Baronian started his career as a playwright, writing in 1865 the comedies Yergou derov dzara me (A servant with two masters, published 1911) and Adamnapuyzhn arevelyan (Oriental dentist, published 1868). His satirical writings began appearing in Armenian newspapers. He initially worked for Pogh aravodyan (Morning trumpet) and Yeprad (Euphrates), serving as the editor of the latter from 1871. He also worked for Harutiun Svadjian's journal Meghu (Bee, later renamed Tadron), and he was appointed its editor in 1872. In 1871–1872, he taught at the Mezbourian Armenian school. In 1873, he was a clerk of the Armenian Patriarchate. After this, he taught for a year at the Armenian school in Scutari, where the notable Armenian poet Bedros Tourian was among his students. Baronian became very popular but also made many prominent enemies with his satire. Tadron eventually had to close because of financial difficulties and political targeting. Baronian continued to publish his writings in various Armenian newspapers; these included Russian Armenian ones, where he could avoid Ottoman censorship. In 1876, he published the illustrated journal Tadron paregam mangants.

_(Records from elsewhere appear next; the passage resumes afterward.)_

A KEGG organism pathway
Organism: Streptococcus pneumoniae CGSP14 (serotype 14) (Prokaryotes > Bacteria > Bacilli > Streptococcus)

## Reaction sequence 1
Step 1: UDP-N-acetyl-alpha-D-glucosamine => UDP-2-acetamido-4-dehydro-2,6-dideoxyglucose. UDP-N-acetyl-alpha-D-glucosamine <=> UDP-2-acetamido-4-dehydro-2,6-dideoxyglucose + H2O (R10266, EC 4.2.1.135). Catalysed by UDP-N-acetylglucosamine 4,6-dehydratase: SPCG_0098.
Step 2: UDP-2-acetamido-4-dehydro-2,6-dideoxyglucose => UDP-2-acetamido-4-amino-2,4,6-trideoxy-D-galactose. UDP-2-acetamido-4-dehydro-2,6-dideoxyglucose + L-Glutamate <=> UDP-2-acetamido-4-amino-2,4,6-trideoxy-D-galactose + 2-Oxoglutarate (R13442, EC 2.6.1.-). Catalysed by UDP-4-amino-4,6-dideoxy-N-acetyl-beta-L-altrosamine / UDP-2-acetamido-4-dehydro-2,6-dideoxyglucose transaminase: SPCG_1812.

## Further reactions
  UDP-glucose => UDP-glucuronate. UDP-glucose + H2O + 2 NAD+ <=> UDP-glucuronate + 2 NADH + 2 H+ (R00286, EC 1.1.1.22). Catalysed by UDPglucose 6-dehydrogenase: ugd (SPCG_0142).
  N-Acetylneuraminate => N-Acetyl-D-mannosamine. N-Acetylneuraminate <=> N-Acetyl-D-mannosamine + Pyruvate (R01811, EC 4.1.3.3). Catalysed by N-acetylneuraminate lyase: SPCG_0850, SPCG_1648.
  D-Glucose 1-phosphate <=> UDP-glucose. UTP + D-Glucose 1-phosphate <=> Diphosphate + UDP-glucose (R00289, EC 2.7.7.9). Catalysed by UTP--glucose-1-phosphate uridylyltransferase: galU (SPCG_2058).
  N-Acetyl-alpha-D-glucosamine 1-phosphate => UDP-N-acetyl-alpha-D-glucosamine. UTP + N-Acetyl-alpha-D-glucosamine 1-phosphate <=> Diphosphate + UDP-N-acetyl-alpha-D-glucosamine (R00416, EC 2.7.7.23). Catalysed by bifunctional UDP-N-acetylglucosamine pyrophosphorylase / glucosamine-1-phosphate N-acetyltransferase: gcaD (SPCG_0962).

The pathway described above: O-Antigen nucleotide sugar biosynthesis - Streptococcus pneumoniae CGSP14 (serotype 14)
KEGG pathway spw00541
Class: Metabolism > Glycan biosynthesis and metabolism

## Modules complete in this genome
  UDP-D-FucNAc4N biosynthesis, UDP-GlcNAc => UDP-D-FucNAc4N (M01037)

Baronian moved to Smyrna (İzmir) in mid-1877 for financial reasons. In September 1878, he moved back to his hometown, but he returned to Constantinople permanently in June 1879. He married in 1879 and had to work as a bookkeeper to support himself. In 1880, his longest work, Honorable Beggars (Medzabadiv Mouratsganner), was serialized; it is regarded as his best work. Also in 1880, he became the secretary of the United Society of Armenians. The repressive conditions of the Hamidian period forced him refrain from writing openly on political subjects and instead focus on social and communal issues. In 1883, he published the weekly brochure Dzidzagh (Mirth), which contained allegorical satires and lasted for a year. In 1884, he founded the journal Khigar, which operated until it was suppressed by the government in 1888. He then became the accounting teacher at the Getronagan Armenian High School. He died of tuberculosis, in extreme poverty, on 27 May 1891.

== Works ==

The title page of the 1950 Yerevan edition of Honorable Beggars

Baronian's most significant works include the satirical novel Honorable Beggars (Medzabadiv Mouratsganner, 1887), the famous literary diary Hoshosi tseradedr (Notebook of this and that, also Im tseradedre, 1880), and the comedies Baghdasar Aghbar (Brother Balthazar, 1886) and Adamnapuyzhn arevelyan (Oriental dentist, published 1868). In these works, Baronian satirized the defects of Constantinople's society.

Baronian was also known for his biting, sarcastic criticisms of leading figures in the Armenian social circles of Constantinople; some of these critical comments appear in his book Azkayin Chocher (National bigshots).

==Tributes==
The Yerevan State Musical Comedy Theatre is named after Hagop Baronian, as are a school and a street in that city.